# Runx3 (runt related transcription factor 3)

Organism: Mus musculus
Source: TFLink, small-scale evidence

Targets (8):
- Pirb (paired Ig-like receptor B): inferred by curator [TRRUST]; PMID 21555536, 29087512
- Ccr7 (C-C motif chemokine receptor 7): chromatin immunoprecipitation assay, inferred by curator [GTRD, TRRUST]; PMID 29087512, 16027362, 27924024
- Cldn7 (claudin 7): inferred by curator [TRRUST]; PMID 19706291, 29087512
- Itgae (integrin alpha E, epithelial-associated): inferred by curator [TRRUST]; PMID 29087512, 16034110
- Slc22a17 (solute carrier family 22 (organic cation transporter), member 17): inferred by curator [TRRUST]; PMID 29087512, 19229297
- Cd4 (CD4 antigen): inferred by curator [TRRUST]; PMID 29087512, 24836425, 16034110, 23310955
- Thbs1 (thrombospondin 1): inferred by curator [TRRUST]; PMID 29087512, 23846726
- Ifng (interferon gamma): inferred by curator [TRRUST]; PMID 20574006, 24415943, 29087512
Baraitser-Winter syndrome
Homo sapiens, Rat Genome Database disease ontology annotations

A syndrome characterized by distinctive facial features including hypertelorism, large eyelid openings, ptosis, high-arched eyebrows, a broad nasal bridge and tip of the nose, a long space between the nose and the upper lip, full cheeks and a pointed chin; structural abnormalities of the brain might also be present.

Identifier: DOID:0060229
Synonyms: cerebrofrontofacial syndrome; cerebrooculofacial lymphatic syndrome; COFLS; Fryns-Aftimos syndrome; mental retardation with epilepsy and characteristic facies; pachygyria, mental retardation, epilepsy, and characteristic facies
Parent terms: is a lissencephaly; is a ptosis; is a intellectual disability; is a coloboma; is a epilepsy; is a syndrome; is a Facies; is a Multiple Abnormalities; is a Craniofacial Abnormalities
Child terms with annotated genes: Baraitser-Winter syndrome 1 (2); Baraitser-Winter syndrome 2 (1)
Evidence codes: IAGP association of genotype and phenotype

Genes annotated directly (1):
- ACTB (actin beta): IAGP from ClinVar; IAGP from ClinVar PMID:12325076; IAGP from ClinVar PMID:16685646; 3 more

Further genes annotated to more specific terms (1):
- ACTG1 (actin gamma 1)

-=-=-=-=-

→ PROBLEM STATEMENT:
All of the records above need to be printed again exactly as they appear.

→ REPLY TO THE TASK:
# Runx3 (runt related transcription factor 3)

Organism: Mus musculus
Source: TFLink, small-scale evidence

Targets (8):
- Pirb (paired Ig-like receptor B): inferred by curator [TRRUST]; PMID 21555536, 29087512
- Ccr7 (C-C motif chemokine receptor 7): chromatin immunoprecipitation assay, inferred by curator [GTRD, TRRUST]; PMID 29087512, 16027362, 27924024
- Cldn7 (claudin 7): inferred by curator [TRRUST]; PMID 19706291, 29087512
- Itgae (integrin alpha E, epithelial-associated): inferred by curator [TRRUST]; PMID 29087512, 16034110
- Slc22a17 (solute carrier family 22 (organic cation transporter), member 17): inferred by curator [TRRUST]; PMID 29087512, 19229297
- Cd4 (CD4 antigen): inferred by curator [TRRUST]; PMID 29087512, 24836425, 16034110, 23310955
- Thbs1 (thrombospondin 1): inferred by curator [TRRUST]; PMID 29087512, 23846726
- Ifng (interferon gamma): inferred by curator [TRRUST]; PMID 20574006, 24415943, 29087512
Baraitser-Winter syndrome
Homo sapiens, Rat Genome Database disease ontology annotations

A syndrome characterized by distinctive facial features including hypertelorism, large eyelid openings, ptosis, high-arched eyebrows, a broad nasal bridge and tip of the nose, a long space between the nose and the upper lip, full cheeks and a pointed chin; structural abnormalities of the brain might also be present.

Identifier: DOID:0060229
Synonyms: cerebrofrontofacial syndrome; cerebrooculofacial lymphatic syndrome; COFLS; Fryns-Aftimos syndrome; mental retardation with epilepsy and characteristic facies; pachygyria, mental retardation, epilepsy, and characteristic facies
Parent terms: is a lissencephaly; is a ptosis; is a intellectual disability; is a coloboma; is a epilepsy; is a syndrome; is a Facies; is a Multiple Abnormalities; is a Craniofacial Abnormalities
Child terms with annotated genes: Baraitser-Winter syndrome 1 (2); Baraitser-Winter syndrome 2 (1)
Evidence codes: IAGP association of genotype and phenotype

Genes annotated directly (1):
- ACTB (actin beta): IAGP from ClinVar; IAGP from ClinVar PMID:12325076; IAGP from ClinVar PMID:16685646; 3 more

Further genes annotated to more specific terms (1):
- ACTG1 (actin gamma 1)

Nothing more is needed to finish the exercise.